→ Task directions
Copy out, word for word, the lines from the start of the data below through the line containing "Set: receptors", and no others.

→ Data extracts
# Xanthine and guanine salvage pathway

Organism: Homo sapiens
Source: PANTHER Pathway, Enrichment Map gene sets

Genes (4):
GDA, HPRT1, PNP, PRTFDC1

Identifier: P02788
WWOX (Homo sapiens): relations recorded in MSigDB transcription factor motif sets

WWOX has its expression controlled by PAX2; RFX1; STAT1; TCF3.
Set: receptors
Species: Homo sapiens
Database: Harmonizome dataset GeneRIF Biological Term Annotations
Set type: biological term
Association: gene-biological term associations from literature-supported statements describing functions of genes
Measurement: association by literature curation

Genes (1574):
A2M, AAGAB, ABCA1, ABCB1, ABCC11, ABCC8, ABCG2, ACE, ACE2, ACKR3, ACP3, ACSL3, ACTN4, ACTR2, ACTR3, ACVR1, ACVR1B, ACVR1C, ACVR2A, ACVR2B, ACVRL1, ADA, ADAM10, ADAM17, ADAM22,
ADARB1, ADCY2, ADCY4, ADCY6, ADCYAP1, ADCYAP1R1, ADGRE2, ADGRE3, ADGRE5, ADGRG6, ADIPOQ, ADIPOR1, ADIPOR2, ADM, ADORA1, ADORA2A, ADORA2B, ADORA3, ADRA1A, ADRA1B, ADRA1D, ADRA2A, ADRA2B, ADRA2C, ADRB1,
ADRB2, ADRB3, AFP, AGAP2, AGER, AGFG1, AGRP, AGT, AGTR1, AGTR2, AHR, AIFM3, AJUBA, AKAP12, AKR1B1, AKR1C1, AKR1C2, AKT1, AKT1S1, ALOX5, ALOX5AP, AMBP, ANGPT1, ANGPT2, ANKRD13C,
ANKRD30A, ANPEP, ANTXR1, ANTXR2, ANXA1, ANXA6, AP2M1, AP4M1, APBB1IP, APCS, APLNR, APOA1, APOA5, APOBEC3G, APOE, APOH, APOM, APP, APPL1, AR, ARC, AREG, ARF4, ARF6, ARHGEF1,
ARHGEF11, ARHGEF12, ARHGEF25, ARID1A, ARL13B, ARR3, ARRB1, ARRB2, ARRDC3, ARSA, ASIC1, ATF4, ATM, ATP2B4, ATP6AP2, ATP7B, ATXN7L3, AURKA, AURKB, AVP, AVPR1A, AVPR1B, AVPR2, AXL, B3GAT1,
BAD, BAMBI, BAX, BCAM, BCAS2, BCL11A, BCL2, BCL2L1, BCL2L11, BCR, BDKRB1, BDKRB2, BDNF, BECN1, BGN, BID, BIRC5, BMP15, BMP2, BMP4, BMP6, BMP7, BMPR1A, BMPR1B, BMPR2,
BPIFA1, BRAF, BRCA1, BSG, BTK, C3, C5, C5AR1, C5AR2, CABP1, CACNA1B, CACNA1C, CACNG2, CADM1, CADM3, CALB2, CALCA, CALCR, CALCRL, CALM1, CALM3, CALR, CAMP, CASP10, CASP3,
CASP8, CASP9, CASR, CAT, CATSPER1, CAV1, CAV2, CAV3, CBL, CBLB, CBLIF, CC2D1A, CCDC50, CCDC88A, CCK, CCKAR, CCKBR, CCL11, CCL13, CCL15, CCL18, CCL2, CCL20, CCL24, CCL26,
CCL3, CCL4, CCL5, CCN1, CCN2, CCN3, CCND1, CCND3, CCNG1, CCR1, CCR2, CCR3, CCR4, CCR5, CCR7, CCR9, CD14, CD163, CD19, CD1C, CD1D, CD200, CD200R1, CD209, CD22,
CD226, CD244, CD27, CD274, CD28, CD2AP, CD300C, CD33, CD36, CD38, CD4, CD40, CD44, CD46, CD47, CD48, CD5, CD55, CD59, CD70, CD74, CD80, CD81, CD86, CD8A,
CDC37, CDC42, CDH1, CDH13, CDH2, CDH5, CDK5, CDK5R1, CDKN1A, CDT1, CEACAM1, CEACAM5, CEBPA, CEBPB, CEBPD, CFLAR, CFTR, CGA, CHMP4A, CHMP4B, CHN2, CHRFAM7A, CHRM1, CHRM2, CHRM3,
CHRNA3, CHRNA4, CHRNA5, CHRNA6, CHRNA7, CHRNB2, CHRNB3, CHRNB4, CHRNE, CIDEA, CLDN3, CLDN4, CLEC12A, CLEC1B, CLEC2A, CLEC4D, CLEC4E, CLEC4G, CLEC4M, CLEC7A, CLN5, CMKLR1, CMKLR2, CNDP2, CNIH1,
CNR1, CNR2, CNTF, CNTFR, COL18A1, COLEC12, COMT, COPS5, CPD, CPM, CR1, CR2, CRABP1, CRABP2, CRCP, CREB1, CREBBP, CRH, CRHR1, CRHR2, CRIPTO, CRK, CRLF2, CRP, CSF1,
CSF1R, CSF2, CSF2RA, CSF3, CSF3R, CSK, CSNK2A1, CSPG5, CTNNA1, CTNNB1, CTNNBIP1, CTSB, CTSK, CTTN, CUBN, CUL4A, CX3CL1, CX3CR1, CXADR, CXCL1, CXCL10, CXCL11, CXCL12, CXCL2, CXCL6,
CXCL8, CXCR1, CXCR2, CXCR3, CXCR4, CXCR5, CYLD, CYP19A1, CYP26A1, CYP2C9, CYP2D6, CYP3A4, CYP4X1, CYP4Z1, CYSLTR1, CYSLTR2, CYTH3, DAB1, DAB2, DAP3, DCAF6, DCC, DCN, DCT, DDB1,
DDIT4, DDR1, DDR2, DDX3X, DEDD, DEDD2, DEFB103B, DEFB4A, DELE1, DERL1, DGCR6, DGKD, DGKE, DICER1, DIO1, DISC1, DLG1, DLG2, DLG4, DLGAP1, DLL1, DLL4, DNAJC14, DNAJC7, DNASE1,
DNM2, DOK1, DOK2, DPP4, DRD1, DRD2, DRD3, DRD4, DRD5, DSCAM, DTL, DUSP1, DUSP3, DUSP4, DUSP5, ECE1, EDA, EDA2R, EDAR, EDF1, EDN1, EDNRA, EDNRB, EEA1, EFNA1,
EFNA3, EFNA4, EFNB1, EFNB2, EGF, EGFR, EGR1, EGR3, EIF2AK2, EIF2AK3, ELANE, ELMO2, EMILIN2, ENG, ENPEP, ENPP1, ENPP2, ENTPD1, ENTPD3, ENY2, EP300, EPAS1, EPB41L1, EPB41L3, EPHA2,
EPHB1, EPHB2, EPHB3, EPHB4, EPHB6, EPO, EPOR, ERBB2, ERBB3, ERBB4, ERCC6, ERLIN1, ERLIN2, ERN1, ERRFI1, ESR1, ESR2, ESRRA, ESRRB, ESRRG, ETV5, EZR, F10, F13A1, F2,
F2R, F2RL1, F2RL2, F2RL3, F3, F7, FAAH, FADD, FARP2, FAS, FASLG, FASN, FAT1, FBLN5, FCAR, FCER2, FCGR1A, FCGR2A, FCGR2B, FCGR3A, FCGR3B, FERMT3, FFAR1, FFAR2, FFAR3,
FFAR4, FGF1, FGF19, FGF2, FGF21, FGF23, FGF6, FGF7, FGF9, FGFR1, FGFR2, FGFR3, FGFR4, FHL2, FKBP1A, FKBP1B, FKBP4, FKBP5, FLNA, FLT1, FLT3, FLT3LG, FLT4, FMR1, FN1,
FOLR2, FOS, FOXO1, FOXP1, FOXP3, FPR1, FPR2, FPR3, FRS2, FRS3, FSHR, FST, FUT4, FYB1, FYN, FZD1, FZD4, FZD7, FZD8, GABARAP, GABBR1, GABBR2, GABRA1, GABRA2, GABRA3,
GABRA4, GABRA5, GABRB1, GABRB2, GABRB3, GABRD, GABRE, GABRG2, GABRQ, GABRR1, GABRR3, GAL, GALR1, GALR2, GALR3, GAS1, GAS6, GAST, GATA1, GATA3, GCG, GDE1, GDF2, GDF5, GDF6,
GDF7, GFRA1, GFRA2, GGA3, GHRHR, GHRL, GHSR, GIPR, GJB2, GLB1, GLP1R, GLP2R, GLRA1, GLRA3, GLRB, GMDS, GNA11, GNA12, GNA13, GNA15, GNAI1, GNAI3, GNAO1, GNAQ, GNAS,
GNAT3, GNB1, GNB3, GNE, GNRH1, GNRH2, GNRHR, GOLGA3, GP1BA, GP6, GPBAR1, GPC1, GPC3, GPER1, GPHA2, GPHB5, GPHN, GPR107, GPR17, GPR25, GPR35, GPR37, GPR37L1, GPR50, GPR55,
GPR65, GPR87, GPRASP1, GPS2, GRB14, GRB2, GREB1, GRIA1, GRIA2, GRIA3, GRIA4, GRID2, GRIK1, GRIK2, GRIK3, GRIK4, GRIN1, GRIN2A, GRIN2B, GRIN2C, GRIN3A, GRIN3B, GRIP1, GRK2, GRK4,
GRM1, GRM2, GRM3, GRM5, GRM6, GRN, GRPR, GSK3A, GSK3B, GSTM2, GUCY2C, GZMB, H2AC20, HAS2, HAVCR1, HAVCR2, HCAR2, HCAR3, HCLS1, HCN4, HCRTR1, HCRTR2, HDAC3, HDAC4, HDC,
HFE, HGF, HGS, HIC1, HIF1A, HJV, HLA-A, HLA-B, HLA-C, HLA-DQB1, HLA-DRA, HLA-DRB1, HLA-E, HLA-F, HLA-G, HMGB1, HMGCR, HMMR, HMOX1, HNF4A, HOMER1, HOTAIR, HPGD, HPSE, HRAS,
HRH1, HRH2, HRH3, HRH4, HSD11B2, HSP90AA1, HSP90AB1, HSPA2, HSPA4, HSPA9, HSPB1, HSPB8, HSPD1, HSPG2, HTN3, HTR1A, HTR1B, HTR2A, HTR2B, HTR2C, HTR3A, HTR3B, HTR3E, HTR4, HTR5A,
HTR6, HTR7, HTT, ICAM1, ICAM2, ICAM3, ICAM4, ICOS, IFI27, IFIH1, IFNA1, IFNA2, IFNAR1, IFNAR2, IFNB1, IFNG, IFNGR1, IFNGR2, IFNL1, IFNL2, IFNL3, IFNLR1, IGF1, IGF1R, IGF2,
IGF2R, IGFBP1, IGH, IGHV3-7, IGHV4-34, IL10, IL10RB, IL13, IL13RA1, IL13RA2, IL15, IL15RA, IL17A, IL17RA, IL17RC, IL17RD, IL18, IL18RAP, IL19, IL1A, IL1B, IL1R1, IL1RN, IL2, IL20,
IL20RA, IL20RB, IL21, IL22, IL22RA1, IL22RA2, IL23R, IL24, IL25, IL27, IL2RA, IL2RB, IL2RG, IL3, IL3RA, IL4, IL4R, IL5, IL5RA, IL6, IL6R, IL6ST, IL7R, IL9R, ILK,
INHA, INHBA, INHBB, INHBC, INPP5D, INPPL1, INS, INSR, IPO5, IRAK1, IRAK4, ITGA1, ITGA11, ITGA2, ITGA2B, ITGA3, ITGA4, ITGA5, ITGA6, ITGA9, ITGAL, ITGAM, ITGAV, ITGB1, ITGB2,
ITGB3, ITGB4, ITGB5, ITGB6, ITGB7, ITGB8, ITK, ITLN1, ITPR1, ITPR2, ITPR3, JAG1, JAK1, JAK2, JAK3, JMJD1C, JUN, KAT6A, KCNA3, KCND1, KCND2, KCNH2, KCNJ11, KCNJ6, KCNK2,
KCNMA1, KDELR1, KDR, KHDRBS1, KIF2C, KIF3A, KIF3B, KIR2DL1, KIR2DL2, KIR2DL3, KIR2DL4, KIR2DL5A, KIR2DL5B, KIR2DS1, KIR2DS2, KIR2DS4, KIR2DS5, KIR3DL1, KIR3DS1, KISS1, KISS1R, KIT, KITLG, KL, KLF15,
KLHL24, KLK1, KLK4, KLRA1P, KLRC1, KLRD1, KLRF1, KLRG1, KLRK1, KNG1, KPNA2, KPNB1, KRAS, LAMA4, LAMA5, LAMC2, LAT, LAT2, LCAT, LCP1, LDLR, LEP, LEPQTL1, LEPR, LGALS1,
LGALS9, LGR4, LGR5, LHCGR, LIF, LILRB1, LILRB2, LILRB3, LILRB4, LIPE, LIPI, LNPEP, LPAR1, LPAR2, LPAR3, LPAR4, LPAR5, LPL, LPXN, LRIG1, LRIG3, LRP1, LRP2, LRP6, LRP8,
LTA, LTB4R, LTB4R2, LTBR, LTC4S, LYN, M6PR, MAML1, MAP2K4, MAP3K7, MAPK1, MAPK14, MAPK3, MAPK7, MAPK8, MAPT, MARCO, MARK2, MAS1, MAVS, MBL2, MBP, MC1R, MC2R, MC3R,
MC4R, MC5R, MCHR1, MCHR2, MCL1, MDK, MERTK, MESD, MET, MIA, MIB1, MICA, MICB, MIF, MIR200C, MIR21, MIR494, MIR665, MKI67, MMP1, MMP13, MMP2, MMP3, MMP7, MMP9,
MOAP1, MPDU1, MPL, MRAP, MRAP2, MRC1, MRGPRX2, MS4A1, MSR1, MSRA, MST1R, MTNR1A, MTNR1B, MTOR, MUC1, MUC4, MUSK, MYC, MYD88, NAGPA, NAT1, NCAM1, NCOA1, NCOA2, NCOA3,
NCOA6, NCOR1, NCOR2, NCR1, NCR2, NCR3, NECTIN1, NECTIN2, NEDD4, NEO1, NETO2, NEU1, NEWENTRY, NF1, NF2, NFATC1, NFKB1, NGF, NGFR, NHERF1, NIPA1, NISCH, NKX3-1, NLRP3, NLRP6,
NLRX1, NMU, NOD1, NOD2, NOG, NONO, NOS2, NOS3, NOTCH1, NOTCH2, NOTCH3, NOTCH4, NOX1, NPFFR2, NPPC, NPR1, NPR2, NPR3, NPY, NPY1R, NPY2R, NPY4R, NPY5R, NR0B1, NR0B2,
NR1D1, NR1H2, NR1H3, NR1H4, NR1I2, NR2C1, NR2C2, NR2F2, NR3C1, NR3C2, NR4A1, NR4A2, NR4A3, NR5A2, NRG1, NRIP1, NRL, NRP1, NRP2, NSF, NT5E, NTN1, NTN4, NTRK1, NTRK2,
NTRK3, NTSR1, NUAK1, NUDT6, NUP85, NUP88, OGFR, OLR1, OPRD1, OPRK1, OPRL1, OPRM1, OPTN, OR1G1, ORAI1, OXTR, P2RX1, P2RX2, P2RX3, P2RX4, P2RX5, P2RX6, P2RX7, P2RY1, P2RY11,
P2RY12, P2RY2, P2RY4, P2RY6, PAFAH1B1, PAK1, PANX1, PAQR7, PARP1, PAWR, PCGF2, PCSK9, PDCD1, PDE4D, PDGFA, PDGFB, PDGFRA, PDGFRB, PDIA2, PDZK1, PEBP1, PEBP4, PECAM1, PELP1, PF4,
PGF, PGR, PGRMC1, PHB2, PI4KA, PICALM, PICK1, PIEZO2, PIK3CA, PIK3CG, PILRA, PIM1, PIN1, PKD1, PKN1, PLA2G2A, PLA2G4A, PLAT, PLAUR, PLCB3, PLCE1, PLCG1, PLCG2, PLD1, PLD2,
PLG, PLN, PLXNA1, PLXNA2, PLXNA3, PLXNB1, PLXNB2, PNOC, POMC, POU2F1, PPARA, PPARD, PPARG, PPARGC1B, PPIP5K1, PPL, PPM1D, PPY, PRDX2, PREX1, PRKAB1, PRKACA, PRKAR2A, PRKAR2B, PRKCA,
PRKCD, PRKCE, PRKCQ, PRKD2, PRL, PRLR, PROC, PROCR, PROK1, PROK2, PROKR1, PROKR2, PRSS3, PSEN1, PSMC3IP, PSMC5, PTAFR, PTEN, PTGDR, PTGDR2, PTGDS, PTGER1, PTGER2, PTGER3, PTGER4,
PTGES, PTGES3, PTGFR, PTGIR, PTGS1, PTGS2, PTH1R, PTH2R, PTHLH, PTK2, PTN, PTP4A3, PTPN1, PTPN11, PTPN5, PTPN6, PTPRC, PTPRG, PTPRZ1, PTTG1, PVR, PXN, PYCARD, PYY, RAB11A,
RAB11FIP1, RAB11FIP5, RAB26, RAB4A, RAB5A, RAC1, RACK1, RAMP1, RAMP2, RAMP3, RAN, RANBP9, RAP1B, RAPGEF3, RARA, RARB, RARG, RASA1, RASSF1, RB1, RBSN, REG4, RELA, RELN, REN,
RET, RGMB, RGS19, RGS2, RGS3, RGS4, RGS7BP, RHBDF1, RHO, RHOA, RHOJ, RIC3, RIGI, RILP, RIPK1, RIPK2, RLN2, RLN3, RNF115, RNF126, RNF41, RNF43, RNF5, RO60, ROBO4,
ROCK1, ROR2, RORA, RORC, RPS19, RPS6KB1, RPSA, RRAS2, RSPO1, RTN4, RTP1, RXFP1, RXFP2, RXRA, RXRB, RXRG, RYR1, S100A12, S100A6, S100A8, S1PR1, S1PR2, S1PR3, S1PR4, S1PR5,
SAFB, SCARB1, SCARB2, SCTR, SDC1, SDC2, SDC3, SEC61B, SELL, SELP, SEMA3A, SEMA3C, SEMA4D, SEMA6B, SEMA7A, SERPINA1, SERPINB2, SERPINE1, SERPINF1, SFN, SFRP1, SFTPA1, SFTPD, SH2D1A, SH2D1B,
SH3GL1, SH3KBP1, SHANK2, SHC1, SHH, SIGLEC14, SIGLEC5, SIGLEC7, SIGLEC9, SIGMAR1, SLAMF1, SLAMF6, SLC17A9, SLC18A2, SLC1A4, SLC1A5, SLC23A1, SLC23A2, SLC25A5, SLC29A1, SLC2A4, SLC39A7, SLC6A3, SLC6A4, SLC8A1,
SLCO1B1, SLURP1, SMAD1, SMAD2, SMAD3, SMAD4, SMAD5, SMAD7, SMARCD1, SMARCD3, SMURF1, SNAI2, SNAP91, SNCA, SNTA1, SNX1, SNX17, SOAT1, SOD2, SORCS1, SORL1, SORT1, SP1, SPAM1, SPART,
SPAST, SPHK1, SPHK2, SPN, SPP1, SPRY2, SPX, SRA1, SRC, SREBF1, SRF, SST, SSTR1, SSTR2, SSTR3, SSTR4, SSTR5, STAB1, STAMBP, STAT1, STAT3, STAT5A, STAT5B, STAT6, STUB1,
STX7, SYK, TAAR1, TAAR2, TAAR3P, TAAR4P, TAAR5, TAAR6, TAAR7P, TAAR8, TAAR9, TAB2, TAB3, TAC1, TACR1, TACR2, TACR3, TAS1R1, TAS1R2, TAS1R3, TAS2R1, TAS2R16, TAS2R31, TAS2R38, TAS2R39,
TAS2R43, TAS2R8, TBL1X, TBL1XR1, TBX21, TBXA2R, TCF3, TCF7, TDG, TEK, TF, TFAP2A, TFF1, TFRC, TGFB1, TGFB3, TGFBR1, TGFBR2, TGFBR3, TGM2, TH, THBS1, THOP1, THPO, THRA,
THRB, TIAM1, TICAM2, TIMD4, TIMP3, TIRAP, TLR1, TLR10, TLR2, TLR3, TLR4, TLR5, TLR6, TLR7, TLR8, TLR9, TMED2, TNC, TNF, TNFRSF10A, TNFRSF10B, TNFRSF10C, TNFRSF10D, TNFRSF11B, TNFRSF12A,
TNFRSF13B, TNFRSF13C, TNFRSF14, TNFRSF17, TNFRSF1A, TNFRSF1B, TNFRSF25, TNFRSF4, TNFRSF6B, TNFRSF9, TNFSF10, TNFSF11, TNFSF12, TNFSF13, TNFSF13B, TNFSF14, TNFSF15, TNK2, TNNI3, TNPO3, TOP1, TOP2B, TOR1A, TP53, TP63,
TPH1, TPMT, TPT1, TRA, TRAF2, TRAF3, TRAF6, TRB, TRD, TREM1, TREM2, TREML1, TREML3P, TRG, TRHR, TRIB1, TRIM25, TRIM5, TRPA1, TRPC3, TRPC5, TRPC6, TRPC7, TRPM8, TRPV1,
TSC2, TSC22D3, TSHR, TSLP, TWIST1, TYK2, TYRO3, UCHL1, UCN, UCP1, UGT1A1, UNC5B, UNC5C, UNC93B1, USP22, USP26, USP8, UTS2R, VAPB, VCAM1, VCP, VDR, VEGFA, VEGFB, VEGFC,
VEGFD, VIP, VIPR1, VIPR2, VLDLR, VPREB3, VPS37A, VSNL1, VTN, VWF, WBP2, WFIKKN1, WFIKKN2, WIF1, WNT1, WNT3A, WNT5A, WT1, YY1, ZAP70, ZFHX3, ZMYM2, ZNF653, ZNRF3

→ Response area
# Xanthine and guanine salvage pathway

Organism: Homo sapiens
Source: PANTHER Pathway, Enrichment Map gene sets

Genes (4):
GDA, HPRT1, PNP, PRTFDC1

Identifier: P02788
WWOX (Homo sapiens): relations recorded in MSigDB transcription factor motif sets

WWOX has its expression controlled by PAX2; RFX1; STAT1; TCF3.
Set: receptors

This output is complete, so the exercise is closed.